В истории российской культуры, ее гуманитарном наследии значительное место занимают памятники церковного искусства, объекты культового зодчества. С первых лет Советской власти проявляется резко негативное отношение коммунистического режима к конфессиональным институтам и Церкви в целом. Антирелигиозная политика атеистического государства базировалась на мировоззренческой несовместимости марксистской концепции с религиозной идеологией и отношением большевиков к вере как духовному стержню самодержавия, апологету имперской России.
Наступление на религию и конфессиональные институты предполагало постепенную ликвидацию их политического, идеологического и экономического влияния. 20 января был принят и 23 января опубликован Декрет СНК «Об отделении Церкви от государства и школы от Церкви», в соответствии с которым вероисповедание признавалась сферой частной жизни граждан, а религиозные общества юридически лишились социально-экономической базы [1, ст. 263]. Одним из результатов нормативно-правовых решений нового правительства стала национализация имущества Церкви, ее земельной собственности, что тяжело отразилось на деятельности конфессиональных организаций.
Местные органы власти и управления повсеместно выносили решения, направленные на секуляризацию церковных владений. Так, 18 мая 1918 г. Казанский городской совет, основываясь на положениях Декрета 3-го Всероссийского съезда советов, издал обязательное постановление, в соответствии с которым все церковные земли различных вероисповеданий, а также земли монастырей, расположенных как в черте Казани, так и на примыкающих территориях, с 10 мая 1918 г. считались перешедшими в ведение города и подлежали обложению арендной платой в пользу городского хозяйства. Землемерный отдел Совета
городского хозяйства произвел обмер всех церковных и монастырских земель шести районов Казани, площадь которых составила 208 дес., и предложил владельцам бывшей церковной и монастырской земли с 1 июля 1918 г. заключить с городом шестилетние контракты и внести арендную плату.
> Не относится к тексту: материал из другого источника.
Organism: Homo sapiens
Source: CM4AI KOLF21J CRISPRi Gene Perturbation Atlas, Harmonizome

Up-regulated genes (254):
TSPAN4, MARS1, PDLIM1, SPMIP9, TTR, MZB1, CYP24A1, MAB21L1, PDYN, APBB1IP, THSD7B, TBC1D3L, SFTA2, CDKL4, CCDC14, TRIM39, CP, CYP3A4, GAS2L2, FOXQ1, KCNE1, TCF21, ANP32E, BFSP2, ZFAND6,
ARMC12, TRPV5, DTD2, ADGRF1, RPL3L, TRIM67, TTC14, RGPD3, GSC, SFMBT1, LHFPL7, NLRP3, NAGS, TNNI2, FAM229B, IQGAP2, CXCR6, ADAP1, H2BW2, TOMM20, MYOM3, LOC124909439, OR52H1, CARNS1, WDR88,
FPR1, CCDC198, LRIG2, ERFL, KBTBD11, TMPRSS11A, TINAGL1, TNFSF4, PIRT, ASB4, WNT3, COL22A1, FGL1, TMEM235, GIPC3, KLK2, VWA7, ACOT4, DPPA3, UMODL1, DYDC1, SLC52A3, ABCA12, TXNRD3, NYX,
SDE2, CLEC14A, SIM1, CCNA1, OR51I2, C8orf89, OVCH1, NDUFAF2, MISP3, LYL1, FYB2, TEX46, WNT9B, ABCC6, CTRB1, NLRC3, CD27, EXOC3L1, OR13G1, SCUBE2, SLX1A, SLC25A15, ZAN, DCST2, ARL5C,
IHO1, VCX3A, SCN3B, ETV3L, SPAG16, SLC30A7, PIGZ, CSDE1, SAA1, PDILT, CIMIP1, CLCA2, KLK3, RIMS1, FAM110A, BCL2A1, NUS1, CAVIN1, OR2B6, GADL1, RNASE11, SLC6A12, CHTF8, MICAL3, FOXR1,
PSMD14, DLX3, HBB, TLR10, ANXA2R, DKK2, ADAM7, SERPINB8, USP43, ADH1A, S100B, SPATA22, RFX6, DNAJB13, TGM4, OSBP, C4orf54, CA8, LILRA6, MESP1, HMOX2, PRDM7, CHRND, APOBEC3H, PTGS2,
CTLA4, FLOT1, H1-0, NECTIN3, ROPN1L, SMOC2, CHRM1, ZNF99, MIOX, ASIC4, KRT10, CARD9, TTLL2, ZNF606, TRPC5OS, PTH2, CIITA, PRRT3, JMY, SERTM2, EFNA3, TCEANC, SCN2B, SPDYE17, KCNA5,
GALR3, CDON, CTCFL, TRIM52, TFCP2, ARMC9, SPINT4, ADAD2, EVPL, UBQLNL, PEAR1, TMEM132E, SLC25A1, CREBL2, ANXA8, CA5A, TMX3, SDSL, BRSK1, CCDC9B, CTAG2, OR2AG1, ITGB2, GPR55, AVP,
HMX2, LRPPRC, APOB, ACSL3, ITGAM, PCNA, CMTR1, POF1B, CDCP2, USP33, MYMK, MS4A6E, PSMD5, LOX, BIRC7, LGSN, PPP1R3G, TPSAB1, SPINK5, SPATA16, C8orf58, GTSF1, ZAP70, CELF1, GDF7,
AHSG, ZNF534, GPR37L1, TSPAN3, HRNR, DISP3, NAIF1, ANGPTL8, COX8C, IGFL2, HORMAD1, C20orf202, PROZ, SLX9, C1orf216, ZDHHC19, GPR12, POM121L2, ISLR, PRDM5, PJA2, ZSCAN12, MRPS18A, BSN, AKR1A1,
H3-7, CCDC27, LCN15, SMIM38

Silenced gene: SCP2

Ранее постановлением Казанских народных комиссаров от 15 (28) февраля
1918 г. Казанская Духовная консистория как губернское правительственное учреждение была ликвидирована. Из ведения епархиальных властей были изъяты, прежде всего, вопросы религиозного образования и воспитания. Декретами комиссара просвещения Казанской республики А. А. Максимова запрещалось преподавание Закона Божия и чтение молитв в учебных заведениях. Это вызвало многочисленные протесты как со стороны духовенства, так и православных горожан.
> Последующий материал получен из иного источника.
# A549 CUDC-101 1ΜM 24H

Organism: Homo sapiens
Source: Enrichr library Sciplex Drug Perturbation Signatures 2025
Set type: genes differentially expressed after treatment with a drug or compound
Resource: https://jaspar.elixir.no/

Up-regulated or higher (500):
LIMS1 RNF217 EIF4G1 ATP1B1 CNTN1 SLC22A23 FUS DNM3 VDAC2 PDCD7 PTMS TUBA1C CD46 ZNF451 CD44 RPS24 RPL37A SRPK2 CSNK2A2 ELF3 PPP3CA GATAD2B CAPZB NRCAM FAT1
SMG1 SETBP1 XRN2 TRAPPC10 CRIM1 ATXN7L3 VPS54 HUWE1 VPS72 CCDC80 CTSA SLC7A5 LHFPL2 THSD7A GSK3B PDE4B PDIA6 AKR1B10 S100A6 YWHAZ ABTB3 ALCAM ZFAND5 MYO1B PDZD8
PMEPA1 ZMIZ1 SNX14 TKT CD81 TMEM97 JUP MCM3AP HDAC4 MRRF SMC1A BFAR MRC2 ZNF236 MEIS2 PTMA CORO1C ZFHX4 ABCC2 CADM2 PLCB1 TUBG1 B4GALT1 RTN3 DAZAP1
AKR1C3 TRIP12 RPS6KC1 ADI1 PCYOX1 PLPP3 ZDHHC2 BCL2L1 WDHD1 HOMER2 KRT8 PTK2B AREG FADS2 ARFIP2 FUCA2 DCDC2 RBL1 DST UBE2R2 LMAN2 AFG2A TMEM106B EIF3H GSR
WDR4 RAD23B DYNC1LI2 RPTOR SSNA1 MYOF POTEF GNE USP48 ZFP36L2 GOLM1 TBC1D5 PAQR5 FAM168A ACLY USP9Y MDN1 HNRNPH1 PSENEN PLPP2 SCGB2B2 LYST MAPK1IP1L HEATR5B GFOD1
RPP38 YTHDF3 STAT3 TMEM135 ELP4 RANBP2 ANAPC11 KIF1B SLIT3 BECN1 ATP2B1 DNA2 ASAH1 EPC1 RAB35 PPFIA1 ARHGAP11B WWTR1 PRDX1 HCFC1 CCT6A PRMT1 ZNF644 LPP PON3
NFIB UACA ANKRD17 ZBTB20 KDELR2 TUFM PPP1CB PFKFB3 MUSK UGDH MGST3 AKR1B1 UTRN MLEC TRIML2 DZIP3 SRGAP1 OPN3 MAPKBP1 RSRC1 ZNF609 POLR2L TLR6 PSME4 NONO
AGO4 SMG6 DNM1 TLE1 HSPBP1 CPNE4 TM4SF1 RPRD2 NHLRC2 NDUFS8 HIF1A PPIB EPHX1 NCOA7 VEZT DOCK5 PRKD2 DHCR24 ZNF780B DAG1 KTN1 WASF2 PTBP3 NQO1 CADM1
HMGCS1 SORT1 TENM3 ROBO1 TGFBR1 BAG1 RBCK1 ABTB2 TSKU EXOC4 DSPP MAP2K5 BOD1L1 MLH1 POLR2B OSBPL10 FKBP10 COL5A2 FRMD5 ANXA1 CARMIL1 YWHAB TLE5 SRGN TXNRD1
PDLIM1 RERE MLYCD HNRNPD METTL2B ZC3H3 MCM6 LRP8 ACACB RAD51B PLA2R1 PIGL AOPEP LNX1 ZFP36L1 ZCCHC2 CNNM1 KIAA0753 CSDE1 PTPRK MPDU1 ANKIB1 ARF4 HELLS SKAP2
AQR GCLC BLTP2 RFC3 ERCC1 TEAD1 OSGIN2 CUEDC1 LNPEP GTF3C1 KRT18 PLSCR1 GLIS3 RTN2 DSTN NEDD4 GHDC MTUS1 HELZ APIP RFX3 BRD3 TPM4 TOB1 CALR
LMO7 SMC6 CSTPP1 AKR1C2 YIPF5 ABCC1 TIMP2 SERPINA2 LSG1 MAP1B ADAM17 NUDT19 UCHL1 ZC3H13 SLAIN2 GALNT10 MYCBP2 ERC2 AP4S1 SDC1 PTPN14 LRRC37A2 DDX5 UBL4A GLG1
NRDE2 APP MRPL42 BUD23 SPINT2 MPG ABCC5 RNF213 BMPR1B EGLN1 TNS4 ZFHX3 EYA4 SMC3 MAML3 CTPS2 DCP1A FLNA ARL4C PDSS2 EVL GLS2 KCMF1 NIPBL TGOLN2
SLC22A3 GNL3 MGST1 ZBTB44 FAM50A TCF7L2 ITCH CCND3 CANX HSDL2 PCDH9 DOCK10 PICALM EIF4E NR6A1 MRTFA MARCHF6 GPC6 TBC1D1 BMP6 EDN1 UBTF AKR1C1 PRRC2B ZNF251
AHNAK2 PSMD14 NUCB2 CLSTN1 YIPF4 DKK1 CRTAP SFXN1 ZDHHC21 HNRNPLL TSPAN3 EEA1 KATNBL1 SLC7A11 MAPKAP1 SEPTIN9 PPP1R12A TMEM267 TCF12 SRSF4 ZMYND8 DNM1L KPNA1 FDPS SYNJ2
CACNA2D1 SPECC1 PDS5A COL4A4 USP8 BSG RNPEP EDEM2 MKLN1 ZNF217 HECTD1 STIL FBN2 SMARCC1 BRIP1 VPS13A ZNF106 SLC35F3 PLCXD3 TACC2 CXXC1 IRS1 PHTF1 DNAH14 NLN
GTF2E2 CAVIN1 SUPT3H RPS8 EFTUD2 CELF1 TNS3 BTG1 PCDHB11 ZNF618 INPP4B CAMKMT ANKRD30BL PRDM10 PIR ATG5 CASK ANAPC10 HSPA8 GDE1 MGLL MAPK14 BAZ2B ST8SIA4 MANBA
HIVEP1 WWP1 KLHL5 CCDC14 HERC4 CERT1 TMCC1 DPYSL2 HOOK3 LEMD3 UBB TRAM1 NFATC2 CLIP4 SUPT5H MAML2 FIGN DAD1 SLF2 KDM5B EEF1A2 NSMCE2 MTHFD2L ALDH1A1 UBE2H
EIF3B R3HDM2 ADAM9 DEAF1 PRSS23 LIF PARD3B CFDP1 LDLR LARP1 ZNF367 MICU1 LMNA EXOC6B PKM HNRNPU ITGA3 NBEA NAMPT EXOC6 SHOC2 PLS3 ARHGAP18 KANK1 WASL
ROCK2 S100A10 ATXN2 TRAK1 SERPINE1 SYT1 INTS3 MTPN DDB1 RAB33B SPIRE1 DEK RARRES1 PACSIN2 HACD3 RNF38 HERC2 MYEOV DDX17 CCAR1 ADD1 UBASH3B CLDN2 COA1 PON2

Down-regulated or lower (499):
TRAF3, SNRNP70, HM13, HSPD1, TSPAN14, PLPP1, ABCC4, CYRIB, SF3B1, PTK2, AVL9, FOXP1, NPAS2, SETDB1, ETNK1, FNDC3A, TSC2, FSTL4, RPS5, COL26A1, ARL15, RAB6A, DENND4C, DHDDS, EFNA5,
CYB5B, POLR1A, IPO9, SEPTIN7, ZFR, SMAD2, RNF19A, WDR26, KCTD20, ST6GAL2, PHLPP1, ADGRA3, MZT2A, ATXN3, SYNCRIP, RRM2, PCDHB16, SLCO3A1, PPHLN1, RPS6KA3, RAI1, RBBP8, LPGAT1, DIAPH1, BRAF,
MYO1E, HEATR1, PRKCSH, RBFOX3, CPLANE1, DIP2C, RFX7, ANP32A, THOC2, RHOBTB1, CLIP1, RBM23, CALD1, CHD4, PTGR1, EIF5AL1, EVA1C, RAP1B, LONP2, RBPMS, MUC5AC, KPNB1, N4BP2L2, EML4, VWA8,
SMAP1, GAPDH, SPATS2L, VCAN, PLIN4, PSEN1, GOSR1, UTP20, USP3, CNTNAP3, MCM7, PTGES3, ASAP1, GNAQ, G3BP2, PABPC1, USP7, TRAPPC9, PLA2G4A, ACTG1, ZC3HAV1, REV1, SINHCAF, SREBF1, PSMD8,
EVI5, CENPF, GTF2IRD1, CLINT1, EDARADD, CLMN, ACTR2, LDHB, ARID1B, EAPP, SLC12A2, METTL16, ATL2, NFATC3, URI1, THSD4, DENND1A, ATRN, CCND1, AAGAB, IGFBP3, PSIP1, HECTD4, PUM2, PROCR,
LGR4, NCOA1, VSIG10, PBX1, SENP6, PARD3, TPT1, DOCK9, XPO6, SLC35F5, CLNS1A, FOXK1, ETV4, NFAT5, SEMA3C, SSH2, FANCA, NDUFB2, SMAD3, RPL29, BAZ1B, JMJD1C, RABEP1, RPS19, DDX56,
HNRNPC, TAOK1, GPATCH8, ACOX1, CHD1, HS2ST1, TAF2, SLC41A2, MON2, ADAM10, ZNF652, USP34, SPAG9, PDE4D, ARFGEF2, VKORC1L1, ATAD2B, CCDC12, GFPT1, FILIP1, GPHN, EEF1D, FMNL2, PPP1R10, SNX6,
ATE1, NUCKS1, PPP6R2, IQCB1, RPL23, CCNYL1, COP1, MYO18A, GPCPD1, CACNA1D, PPP4R3A, SCARB1, TTLL6, CCDC91, TOM1L1, LYPLA1, STIM1, NEO1, PRR11, TLK2, SLC1A5, KCNT2, SLC3A2, ASPM, ACTN1,
ODR4, KLHL24, RILPL1, NUFIP2, OGDH, RBM41, WDR20, CAPRIN1, WWP2, YY1, XPO1, SUCLG2, LRRFIP1, PARN, TNFRSF10B, HSPA9, PROC, LRP10, TTC28, AURKAIP1, FHIT, DENND5A, TBC1D8, SUPT16H, CNOT10,
ZNF33A, EIF3K, CRK, TBCA, PCBP2, MAP2K4, FARP2, RBM39, DNM2, PTEN, ILKAP, KDM3B, AP2S1, ZNRF3, CCT2, DIS3L, PCMTD1, IREB2, PATJ, PLAUR, LGALS3BP, PUM3, DNAJC7, CREBBP, FBXO17,
RPL4, DSCAML1, RAB10, MLLT10, FNDC3B, REEP3, ZFAND6, NIPSNAP1, AKAP12, CA12, DLGAP3, TMEM245, DDX6, ARIH1, NFE2L2, PDGFD, ELMO1, PCSK5, ANKRD52, SH3D19, ARHGEF28, RPL27A, DGKD, CNNM2, DDX46,
UBA2, CHORDC1, P4HA1, CHD8, SLC36A4, RCOR1, ALDH3A1, TRIM33, ELF2, ABCC3, KRT81, SIPA1L3, TMOD3, RAB2A, SH3PXD2A, DNASE1, GAPVD1, MAP4, PRPF8, RNF111, ACBD6, BICC1, ANKRD27, DHRS3, RPL23A,
ALDH2, FAM193A, ETFA, HNRNPUL1, LAMC1, BAIAP2L1, MUC5B, ROCK1, CFH, TSLIG1, KLHL22, FLOT1, SHTN1, RPLP0, ALDH3A2, MKI67, FOCAD, ATG7, NCOA6, MLXIP, LIMCH1, RIN2, GMDS, ATRX, ABHD2,
RCC1, RASSF3, LUC7L, PRELID1, PIP5K1A, AK1, RAB11FIP3, NCKAP1, GOLPH3L, RSF1, RPS16, ZNFX1, RORA, TFPI, RPS6, NUP98, RBM6, GPRC5A, TPX2, TMEM51, PDE7A, ASAP2, FCHSD2, FAM107B, FAM168B,
RPS13, WSB1, SLC2A3, ASXL1, GPX2, RPS11, ZSWIM7, PSMD5, ERC1, RNF145, NCOA3, RAB11FIP1, NCOR1, ASCC1, HSPB1, PLEC, PLD3, GALK2, SCMH1, MTFMT, EARS2, AGR2, GNPDA1, LRMDA, TBL1XR1,
CSGALNACT1, IPO7, PDE10A, NBEAL1, NIN, COBLL1, IQGAP1, BRWD1, PRKCA, FTH1, CTSD, PAPOLA, UBE2G1, SSH1, GGNBP2, POGZ, ANAPC5, PITPNA, TBC1D32, LRRFIP2, ICE2, DCAKD, ODF2, PHGDH, PHC3,
MLPH, PHIP, LGALS8, SPATS2, MBNL1, FN1, GALNT15, FBXW7, OXSR1, PDPR, EPS8, MORF4L1, EIF4G3, AGPAT5, ARF1, PRNP, AUTS2, IQGAP2, TM4SF4, EDF1, BRD4, PDLIM5, UBR5, LRP1B, ATP9B,
GRAMD1B, THRB, ASH1L, CNTNAP3B, SHANK2, TBCE, MPHOSPH9, FLVCR1, SEC61A1, SEC31A, RPL13A, NUMB, TFCP2, TANC2, TXN2, SEPTIN6, KYNU, MED13L, AKAP10, RAB18, SMC4, SKP1, FAU, OGA, DENND5B,
FTL, WWOX, CASD1, PSMB7, DCAF7, GMPS, ITGB5, TATDN1, MYO5C, UIMC1, ITGA2, DENND4A, DAPK1, RALGAPA2, ARHGEF11, FBXO46, LTBP1, PAK4, COBL, KANSL1, FA2H, ARHGAP5, RASAL2, SMIM14, IMMT,
ZNF518A, TNRC6B, CCT4, ARHGAP26, MTCL2, AKAP13, IRS2, XRN1, RPLP1, MAP3K20, GARRE1, PSME3IP1, NFIA, RPSA, LARGE1, AP1G1, EHBP1, YAP1, RGS17, MDM2, ACBD3, RNASE1, USP9X, ZCCHC7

Так, Крестьянский съезд Казанской губернии постановил признать Закон Божий обязательным предметом в школах. Рабочие Казани в числе 14 тыс. человек обратились к Максимову с требованием сохранить преподавание Закона Божия в школах. В июне 1918 г. делегация казанского духовенства добилась приема у управляющего СНК РСФСР, заявив, что «православное население г. Казани требует свободного преподавания Закона Божия в православных русских школах и глубоко возмущено теми препятствиями, которые воздвигает на этом пути местная советская власть, тем более что та же власть официально признала за мусульманскими учебными заведениями право на свободное преподавание их Закона веры. <...> [В] се посягательства на церковное достояние вызывают в православном народе искреннее и глубокое возмущение» [2, с. 3536]. В этой связи отметим, что, несмотря на решение советской власти о закрытии в 1918 г. всех духовных учебных заведений, Казанская Духовная академия продолжала свою деятельность до марта 1921 г., вплоть до ареста ректора Академии епископа Анатолия (Чистопольского) и 19 преподавателей [3, сПЫ7|жения Декрета были дополнены и регламентированы последующими постановлениями и инструкциями Наркомюста (24 августа 1918 г.), Нарком-проса (22 августа 1918 г., 5 октября 1918 г., 30 марта 1920 г.), другими подзаконными актами. В них определялся порядок приема и изъятия национализированного церковного имущества местными органами управления и охраны памятников, а также механизм передачи его в бесплатное пользование религиозным общинам [4, с. 249-251, 255-260].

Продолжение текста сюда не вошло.